Employer Takeaways From the FTC’s Proposed Ban on Noncompete Agreements
The Federal Trade Commission (FTC) recently published a proposed rule that would ban noncompete clauses in employment agreements. According to the agency, if the proposed rule becomes final, it could increase employee wages by approximately $300 billion per year and expand career opportunities for 30 million American workers. This rule change would alter existing laws and significantly impact the employment landscape, so its critical employers understand the proposed rule and how it might impact them.
This article explains the FTC’s proposed rule and details what employers should know about it.

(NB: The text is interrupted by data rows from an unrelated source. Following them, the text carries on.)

Reductive pentose phosphate cycle (Calvin cycle) (module M00165, partly present)
Step 1: CO2 + D-Ribulose 1,5-bisphosphate <=> 3-Phospho-D-glycerate. Reaction R00024. No gene of this genome is placed on this step.
Step 2: 3-Phospho-D-glycerate <=> 3-Phospho-D-glyceroyl phosphate. ATP + 3-Phospho-D-glycerate <=> ADP + 3-Phospho-D-glyceroyl phosphate (R01512, EC 2.7.2.3). Catalysed by phosphoglycerate kinase: GL4_1649.
Step 3: 3-Phospho-D-glyceroyl phosphate <=> D-Glyceraldehyde 3-phosphate. D-Glyceraldehyde 3-phosphate + Orthophosphate + NAD+ <=> 3-Phospho-D-glyceroyl phosphate + NADH + H+ (R01061, EC 1.2.1.12). Catalysed by glyceraldehyde 3-phosphate dehydrogenase (phosphorylating): GL4_1648.
Step 4: D-Glyceraldehyde 3-phosphate <=> Glycerone phosphate (R01015, EC 5.3.1.1). Catalysed by triosephosphate isomerase (TIM): GL4_2116.
Step 5: D-Glyceraldehyde 3-phosphate + Glycerone phosphate <=> D-Fructose 1,6-bisphosphate. D-Fructose 1,6-bisphosphate <=> Glycerone phosphate + D-Glyceraldehyde 3-phosphate (R01068, EC 4.1.2.13). Catalysed by fructose-bisphosphate aldolase, class I: GL4_2760.
Step 6: D-Fructose 1,6-bisphosphate <=> D-Fructose 6-phosphate. D-Fructose 1,6-bisphosphate + H2O <=> D-Fructose 6-phosphate + Orthophosphate (R00762, EC 3.1.3.11). Catalysed by fructose-1,6-bisphosphatase II: GL4_1645; fructose-1,6-bisphosphatase II / sedoheptulose-1,7-bisphosphatase: GL4_2015.
Step 7: D-Fructose 6-phosphate + D-Glyceraldehyde 3-phosphate <=> D-Erythrose 4-phosphate + D-Xylulose 5-phosphate. Reaction R01067 (GL4_1341), as in step 8 of module M00004.
Step 8: D-Erythrose 4-phosphate + Glycerone phosphate <=> Sedoheptulose 1,7-bisphosphate. Sedoheptulose 1,7-bisphosphate <=> Glycerone phosphate + D-Erythrose 4-phosphate (R01829, EC 4.1.2.13). Catalysed by fructose-bisphosphate aldolase, class I: GL4_2760.
Step 9: From the product of step 7: D-Erythrose 4-phosphate + D-Fructose 6-phosphate <=> Sedoheptulose 7-phosphate + D-Glyceraldehyde 3-phosphate. Reaction R08575 (GL4_1337), as in step 7 of module M00004.
Step 10: From the product of step 8: Sedoheptulose 1,7-bisphosphate <=> Sedoheptulose 7-phosphate. Sedoheptulose 1,7-bisphosphate + H2O <=> Sedoheptulose 7-phosphate + Orthophosphate (R01845, EC 3.1.3.11, 3.1.3.37). Catalysed by fructose-1,6-bisphosphatase II / sedoheptulose-1,7-bisphosphatase: GL4_2015.
Step 11: Sedoheptulose 7-phosphate + D-Glyceraldehyde 3-phosphate <=> D-Ribose 5-phosphate + D-Xylulose 5-phosphate. Reaction R01641 (GL4_1341), as in step 6 of module M00004.
Step 12: D-Ribose 5-phosphate <=> D-Ribulose 5-phosphate. Reaction R01056 (GL4_2479), as in step 5 of module M00004.
Step 13: From the product of step 11: D-Xylulose 5-phosphate <=> D-Ribulose 5-phosphate. Reaction R01529 (GL4_1331), as in step 4 of module M00004.
Step 14: D-Ribulose 5-phosphate <=> D-Ribulose 1,5-bisphosphate. ATP + D-Ribulose 5-phosphate <=> ADP + D-Ribulose 1,5-bisphosphate (R01523, EC 2.7.1.19). Catalysed by phosphoribulokinase: GL4_1646.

Overview of the Proposed Rule
Under the proposed rule, noncompete agreements would be considered an unfair method of competition. If adopted, the FTC’s rule would:
- Ban employers from entering into noncompete clauses with workers and independent contractors
- Require employers to rescind existing noncompete clauses with employees
- Require employers to actively inform their employees that their noncompete agreements are no longer in effect
The agency’s proposed rule includes a limited exception for noncompete clauses between a seller and buyer of a business. Additionally, nondisclosure and nonsolicitation agreements are excluded from the definition of a noncompete clause.
The proposed rule would apply to both employees and independent contractors. If the rule becomes final, employers would be required to rescind existing noncompete clauses and notify employees who have been subject to these clauses of the rescission in writing within 45 days of the rule’s implementation. As currently drafted, the FTC’s rule would become effective 60 days after the final rule is published in the Federal Register, and employers would have to comply with the new rule within 180 days of its publication.

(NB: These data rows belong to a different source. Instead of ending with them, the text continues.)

Core_model_1_0_0_alpha (Subasree514/Flux_Simulations): nitrate reduction II (assimilatory)
Organism: an organism or community that the file does not name
5 reactions.

reaction | equation | compartment | EC | gene rule | PMID
FERREDOXIN--NITRITE-REDUCTASE-RXN:Ferredoxin--nitrite reductase | 6 Reduced_ferredoxins + 8 H+ + Nitrite → NH3 + 2 H2O + 6 Oxidized_ferredoxins | plastid | 1.7.7.1 | - | -
GLUTAMINESYN-RXN:Glutamate--ammonia ligase | ATP + NH3 + L-Glutamate → L-Glutamine + H+ + Pi + ADP | cytoplasm | 6.3.1.2 | - | -
GLUTAMINESYN-RXN:Glutamate--ammonia ligase | L-Glutamate + ATP + NH3 → Pi + H+ + L-Glutamine + ADP | mitochondrion | 6.3.1.2 | - | -
GLUTAMINESYN-RXN:Glutamate--ammonia ligase | NH3 + ATP + L-Glutamate → ADP + H+ + Pi + L-Glutamine | plastid | 6.3.1.2 | - | -
NITRATE-REDUCTASE-NADH-RXN:NIL | H+ + NADH + Nitrate → H2O + NAD + Nitrite | cytoplasm | 1.7.1.1 | - | -
One subsystem of Model Exported from COBRA Toolbox (hongzhonglu/yeast_GEM_multi_omics_analysis), a genome-scale metabolic model of Saccharomyces cerevisiae S288C: 6 reactions and 2 genes.

1. catalase
   2 hydrogen peroxide -> 2 H2O + oxygen  (cytoplasm)
   Genes: CTT1 [YGR088W]
   Note: KEGG ID curated (PR #220)

2. formate dehydrogenase
   formate + NAD -> carbon dioxide + NADH  (cytoplasm)
   Genes: FDH1 [YOR388C]

3. 2-phosphoglycolate phosphohydrolase
   H2O + 2-phosphoglycolate -> phosphate + glycolate  (cytoplasm)

4. 3-oxalomalate glyoxylate-lyase (oxaloacetate-forming)
   3-oxalomalate(3-) <-> glyoxylate + oxaloacetate  (cytoplasm)

5. seed:rxn00681
   coenzyme A + H+ + 2-hydroxyglutarate <-> glyoxylate + H2O + propionyl-CoA  (cytoplasm)
   Note: metabolites observed in metabolomics data (PR #156) | model.S(400,3932) curated (PR #222) | model.S(601,3932) curated (PR #222) | model.S(610,3932) curated (PR #222)

6. malate/beta-methylmalate synthase
   glyoxylate + H2O + propionyl-CoA -> coenzyme A + H+ + (2R,3S)-3-methylmalate  (cytoplasm)
   Note: metabolites observed in metabolomics data (PR #156)

Subsystem: Glyoxylate and dicarboxylate metabolism
# Phosphonate and phosphinate metabolism - Enterobacter cloacae ECNIH2
KEGG pathway ecle00440
Organism: Enterobacter cloacae ECNIH2 (Prokaryotes > Bacteria > Enterobacteria > Enterobacter)
Class: Metabolism > Metabolism of other amino acids

Natural products containing carbon-phosphorous bonds, so-called C-P compounds, are derivatives of phosphonate and phosphinate with substitution of alkyl group for hydrogen of phosphorus-hydrogen bonds. C-P compounds have been found in many organisms, but only protists and bacteria, mostly Actinobacteria, have biosynthetic capacity. A common reaction in the biosynthetic pathway is C-P bond forming reaction from phosphoenolpyruvate (PEP) to phosphonopyruvate (PnPy) catalyzed by PEP phosphomutase. 2-Aminoethylphosphonate (AEP) is the most abundant C-P compound in the natural world. AEP derivatives include phosphonoprotein, phosphonoglycan, and phosphonolipid. Other known C-P compounds are bioactive substances used in medicine (antibiotics) and agriculture (herbicide) such as fosfomycin, FR-33289, rhizocticin, and bialaphos.

Reactions:
* Methylphosphonate => alpha-D-Ribose 1-methylphosphonate 5-triphosphate. ATP + Methylphosphonate <=> alpha-D-Ribose 1-methylphosphonate 5-triphosphate + Adenine (R10185, EC 2.7.8.37). Catalysed by alpha-D-ribose 1-methylphosphonate 5-triphosphate synthase subunit PhnL: ECNIH2_02715; alpha-D-ribose 1-methylphosphonate 5-triphosphate synthase subunit PhnI: ECNIH2_02730; alpha-D-ribose 1-methylphosphonate 5-triphosphate synthase subunit PhnH: phnH (ECNIH2_02735); alpha-D-ribose 1-methylphosphonate 5-triphosphate synthase subunit PhnG: ECNIH2_02740.
* alpha-D-Ribose 1-methylphosphonate 5-triphosphate => alpha-D-Ribose 1-methylphosphonate 5-phosphate. alpha-D-Ribose 1-methylphosphonate 5-triphosphate + H2O <=> alpha-D-Ribose 1-methylphosphonate 5-phosphate + Diphosphate (R10186, EC 3.6.1.63). Catalysed by alpha-D-ribose 1-methylphosphonate 5-triphosphate diphosphatase: ECNIH2_02710.
* alpha-D-Ribose 1-methylphosphonate 5-phosphate => Methane + alpha-D-Ribose 1,2-cyclic phosphate 5-phosphate. alpha-D-Ribose 1-methylphosphonate 5-phosphate + S-Adenosyl-L-methionine + Reduced acceptor <=> alpha-D-Ribose 1,2-cyclic phosphate 5-phosphate + Methane + L-Methionine + 5'-Deoxyadenosine + Acceptor (R10204, EC 4.7.1.1). Catalysed by alpha-D-ribose 1-methylphosphonate 5-phosphate C-P lyase: ECNIH2_02725.
* alpha-D-Ribose 1,2-cyclic phosphate 5-phosphate => D-Ribose 1,5-bisphosphate. alpha-D-Ribose 1,2-cyclic phosphate 5-phosphate + H2O <=> D-Ribose 1,5-bisphosphate (R10205, EC 3.1.4.55). Catalysed by phosphoribosyl 1,2-cyclic phosphate phosphodiesterase: phnP (ECNIH2_02695).
* 2-Aminoethylphosphonate => 2-Acetamidoethylphosphonate. Acetyl-CoA + 2-Aminoethylphosphonate <=> 2-Acetamidoethylphosphonate + CoA (R11479, EC 2.3.1.280). Catalysed by (aminoalkyl)phosphonate N-acetyltransferase / [protein]-L-lysine N-acetyltransferase: ECNIH2_02700.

Rationale for the Proposed Rule
The FTC’s proposed rule is based on President Joe Biden’s 2021 Executive Order on Promoting Competition in the American Economy. This order encouraged the agency to exercise its statutory rule-making authority under the Federal Trade Commission Act (FTCA) to “curtail the unfair use of non-compete clauses and other clauses or agreements that may unfairly limit worker mobility.” In making its historic announcement, the FTC stated that noncompete agreements harm competition; suppress wages for workers, including those not subjected to noncompete clauses; reduce labor mobility; and hamper innovation. According to the agency, banning noncompete clauses would narrow pay gaps for groups of workers, such as women and minorities, by 4% to 9%.
Potential Impact on Employers
The proposed ban would apply to every employer in the United States who has noncompete clauses with any employee or independent contractor. Thousands, if not millions, of noncompete agreements in existence today would cease to have any legal effect if the FTC’s rule becomes final. Under current law, noncompete agreements are governed by state and common law. Most states place limits on noncompete agreements, requiring their geographic scope, duration and competitive activity restrictions to be reasonable. This leaves the enforceability of noncompete agreements subject to courts’ interpretations of what constitutes “reasonable.” While several states have banned or restricted the use of noncompete agreements, the FTC’s proposed rule would create a nationwide ban on noncompete clauses—with very limited exceptions—supplanting state and common law.
Although the proposed rule does not create any new obligations for employers, it could have a massive impact on nearly every employer and the U.S. economy as a whole. According to the National Employment Law Project, 18% of employees are required to sign noncompete agreements as a condition of employment. Approximately 1 in 5 U.S. workers are subject to noncompete agreements; in certain industries, such as technology, that number is much higher. Banning noncompete agreements would allow employees to work for competitors or start competitive businesses.
The FTC’s goal in banning these clauses is to increase workforce competition between employers, as organizations could hire employees who were previously restricted by noncompete agreements. This could alter how compensation negotiations for executives and key employees are conducted. Additionally, employers would likely increasingly use confidentiality, trade secret and other protective clauses to protect their legitimate business interests.
Employers can submit comments to the FTC regarding the proposed rule. All comments must be received on or before March 20, 2023. Even after the FTC completes the notice and 60-day comment period, it will likely be some time before this proposed rule becomes final, if ever, as the agency’s rule is likely to be challenged legally. There are concerns about whether the FTC has the authority to regulate noncompete agreements under the FTCA. If the challenges are successful, the proposed noncompete ban may never become final or only portions of it will. Impacted employers can take steps now to protect themselves, such as reviewing their agreements with employees and independent contractors to ensure any restrictive covenants contained therein are enforceable.
If the FTC’s proposed rule becomes final, it would have a significant impact on most employers. Understanding the proposed ban on noncompete clauses and its potential impacts allows employers to prepare, adapt and set their organizations up for long-term success. Impacted employers will want to follow the FTC’s rule-making process closely.